Domain-Specific Development: Introduction

This book describes the Microsoft Domain-Specific Language Tools (the DSL Tools). The DSL Tools are part of the Visual Studio SDK, and may be downloaded from http://msdn.microsoft.com/vstudio/DSLTools/. The DSL Tools extend Microsoft Visual Studio 2005 to support a powerful way of developing software called Domain-Specific Development.

Domain-Specific Development is based on the observation that many software development problems can more easily be solved by designing a special-purpose language. As a small example, think about the problem of finding every occurrence of a particular pattern of characters in a file, and doing something with each occurrence that you find. The special-purpose textual language of regular expressions is specifically designed to do this job. For example, using the .NET class System.Text.RegularExpressions.Regex, the regular expression (?<user>[^@]+)@(?<host>.+) applied to a string of characters will find email addresses in it, and for each address found, assign the substring immediately before the @ sign to the user variable, and the substring immediately after the @ sign to the host variable. Without the regular expression language, a developer would have to write a special program to recognize the patterns and assign the correct values to the appropriate variables. This is a significantly more error-prone and heavyweight task.
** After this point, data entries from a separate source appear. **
Cobalamine/B12 biosynthesis in Methylobacillus flagellatus KT

Genome GCF_000013705.1 (Betaproteobacteria); 10 of 24 orthologous groups present.

- CysG, Uroporphyrinogen-III C-methyltransferase (COG0007; EC 2.1.1.107): MFLA_RS01665 (WP_048811488.1, 250 aa), MFLA_RS03325 (WP_048811535.1, 467 aa)
  uroporphyrinogen III + 2 S-adenosyl-L-methionine = precorrin-2 + 2 S-adenosyl-L-homocysteine + H(+)
- CobB, Cobyrinic acid a,c-diamide synthase (COG1797; EC 6.3.5.9;EC6.3.5.11): MFLA_RS00630 (WP_048811469.1, 442 aa)
  hydrogenobyrinate + 2 L-glutamine + 2 ATP + 2 H2O = hydrogenobyrinate a,c-diamide + 2 L-glutamate + 2 ADP + 2 phosphate + 2 H(+); cob(II)yrinate + 2 L-glutamine + 2 ATP + 2 H2O = cob(II)yrinate a,c diamide + 2 L-glutamate + 2 ADP + 2 phosphate + 2 H(+)
- CobN, Cobalamin biosynthesis protein CobN, Mg-chelatase (COG1429; EC 6.6.1.2): MFLA_RS00625 (WP_011478486.1, 1441 aa)
  hydrogenobyrinate a,c-diamide + Co(2+) + ATP + H2O = cob(II)yrinate a,c diamide + ADP + phosphate + 5 H(+)
- BtuR, ATP:corrinoid adenosyltransferase (COG2109; EC 2.5.1.17): MFLA_RS00635 (WP_011478488.1, 204 aa)
  (1) 2 cob(II)alamin + reduced [electron-transfer flavoprotein] + 2 ATP = 2 adenosylcob(III)alamin + 2 triphosphate + oxidized [electron-transfer flavoprotein] + 3 H(+). (2) 2 cob(II)yrinate a,c diamide + reduced [electron-transfer flavoprotein] + 2 ATP = 2 adenosylcob(III)yrinate a,c-diamide + 2 triphosphate + oxidized [electron-transfer flavoprotein] + 3 H(+)
- PduO, Cob(II)alamin adenosyltransferase (COG2096; EC 2.5.1.17): MFLA_RS03185 (WP_011478990.1, 191 aa)
  (1) 2 cob(II)alamin + reduced [electron-transfer flavoprotein] + 2 ATP = 2 adenosylcob(III)alamin + 2 triphosphate + oxidized [electron-transfer flavoprotein] + 3 H(+). (2) 2 cob(II)yrinate a,c diamide + reduced [electron-transfer flavoprotein] + 2 ATP = 2 adenosylcob(III)yrinate a,c-diamide + 2 triphosphate + oxidized [electron-transfer flavoprotein] + 3 H(+)
- CobQ, Cobyric acid synthase (COG1492; EC 6.3.5.10): MFLA_RS00550 (WP_011478471.1, 483 aa)
  adenosylcob(III)yrinate a,c-diamide + 4 L-glutamine + 4 ATP + 4 H2O = adenosylcob(III)yrate + 4 L-glutamate + 4 ADP + 4 phosphate + 4 H(+)
- CbiB, Cobalamin biosynthesis protein CobD/CbiB (COG1270; EC 6.3.1.10): MFLA_RS00545 (WP_011478470.1, 317 aa), MFLA_RS12415 (WP_011480650.1, 304 aa)
  (1) (R)-1-aminopropan-2-yl phosphate + adenosylcob(III)yrate + ATP = adenosylcob(III)inamide phosphate + ADP + phosphate + H(+). (2) (R)-1-aminopropan-2-ol + adenosylcob(III)yrate + ATP = adenosylcob(III)inamide + ADP + phosphate + H(+)
- CobU, Adenosyl cobinamide kinase/adenosyl cobinamide phosphate guanylyltransferase (COG2087; EC 2.7.7.62;EC 2.7.1.156): MFLA_RS00600 (WP_011478481.1, 178 aa)
  adenosylcob(III)inamide phosphate + GTP + H(+) = adenosylcob(III)inamide-GDP + diphosphate; (1) adenosylcob(III)inamide + GTP = adenosylcob(III)inamide phosphate + GDP + H(+). (2) adenosylcob(III)inamide + ATP = adenosylcob(III)inamide phosphate + ADP + H(+)
- CobS, Cobalamin synthase CobS (adenosylcobinamide-GDP ribazoletransferase) (COG0368; EC 2.7.8.26): MFLA_RS00530 (WP_011478467.1, 254 aa)
  (1) alpha-ribazole + adenosylcob(III)inamide-GDP = adenosylcob(III)alamin + GMP + H(+). (2) alpha-ribazole 5'-phosphate + adenosylcob(III)inamide-GDP = adenosylcob(III)alamin 5'-phosphate + GMP + H(+)
- CobT, NaMN:DMB phosphoribosyltransferase (COG2038; EC 2.4.2.21): MFLA_RS00525 (WP_011478466.1, 355 aa)
  5,6-dimethylbenzimidazole + nicotinate beta-D-ribonucleotide = alpha-ribazole 5'-phosphate + nicotinate + H(+)
Not found in this genome: CobF (COG2243), CobJ (COG1010), CobM (COG2875), CobK (COG2099), CobL (COG2241), CobL (COG2242), CobH (COG2082), CobT2 (COG4547), CobY (COG2266), CbiK (COG4822), SirB (COG2138), CbiG (COG2073), CbiD (COG1903), CbiZ (COG1865)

Domain-Specific Development applies this same approach to a wide variety of problems, especially those that involve managing the complexity of modern distributed systems such as those that can be developed on the .NET platform. Instead of just using general-purpose programming languages to solve these problems one at a time, the practitioner of Domain-Specific Development creates and implements special languages, each of which efficiently solves a whole class of similar problems.

Domain-Specific Languages can be textual or graphical. Graphical languages have significant advantages over textual languages for many problems, because they allow the solution to be visualized very directly as diagrams. The DSL Tools make it easy to implement graphical DSLs, and they enable Domain-Specific Development to be applied to a wide range of problems.

Domain-Specific Development

Domain-Specific Development is a way of solving problems that you can apply when a particular problem occurs over and over again. Each occurrence of the problem has a lot of aspects that are the same, and these parts can be solved once and for all (see Figure 1-1). The aspects of the problem that are different each time can be represented by a special language. Each particular occurrence of the problem can be solved by creating a model or expression in the special language and plugging this model into the fixed part of the solution.

The fixed part of the solution is written using traditional design, coding, and testing techniques. Depending on the size and shape of the problem, this fixed part of the solution might be called a framework, a platform, an interpreter, or an Application Programming Interface (API). The fixed part captures the architectural patterns that make up the domain and exposes extension points that enable it to be used in a variety of solutions. What makes the approach applicable is the fact that you create the variable part of the solution by using a special-purpose language—a DSL.

As we observed in the introduction, the DSL might be textual or graphical. As the technology for domain-specific development matures, we expect to see tools that support the development and integration of both textual and graphical DSLs. People have a range of feelings about which kind of language they prefer. Many people, for example, prefer textual languages for input, because they can type fast, but graphical languages for output, because it is easier to see the "big picture" in a diagram. Textual expressions make it much easier to compute differences and merges, whereas graphical expressions make it much easier to see relationships. This chapter discusses both kinds, but the first version of DSL Tools and hence the remaining chapters of the book focus solely on graphical languages.

To create a working solution to the problem being addressed, the fixed part of the solution must be integrated with the variable part expressed by the model. There are two common approaches to this integration. First, there is an interpretative approach, where the fixed part contains an interpreter for the DSL used to express the variable part. Such an approach can be flexible, but it may have disadvantages of poor performance and difficulty in debugging. Second, the particular expression or diagram may be fully converted into code that can be compiled together with the remainder of the solution—a code-generation approach. This is a more complex conversion procedure, but it provides advantages in extensibility, performance, and debugging capability.

Graphical DSLs are not just diagrams. If you wanted just to create diagrams, you could happily use popular drawing programs such as Microsoft Visio to achieve a first-class result. Instead, you are actually creating models that conceptually represent the system you are building, together with diagrammatic representations of their contents. A given model can be represented simultaneously by more than one diagram, with each diagram representing a particular aspect of the model, as shown in Figure 1-2.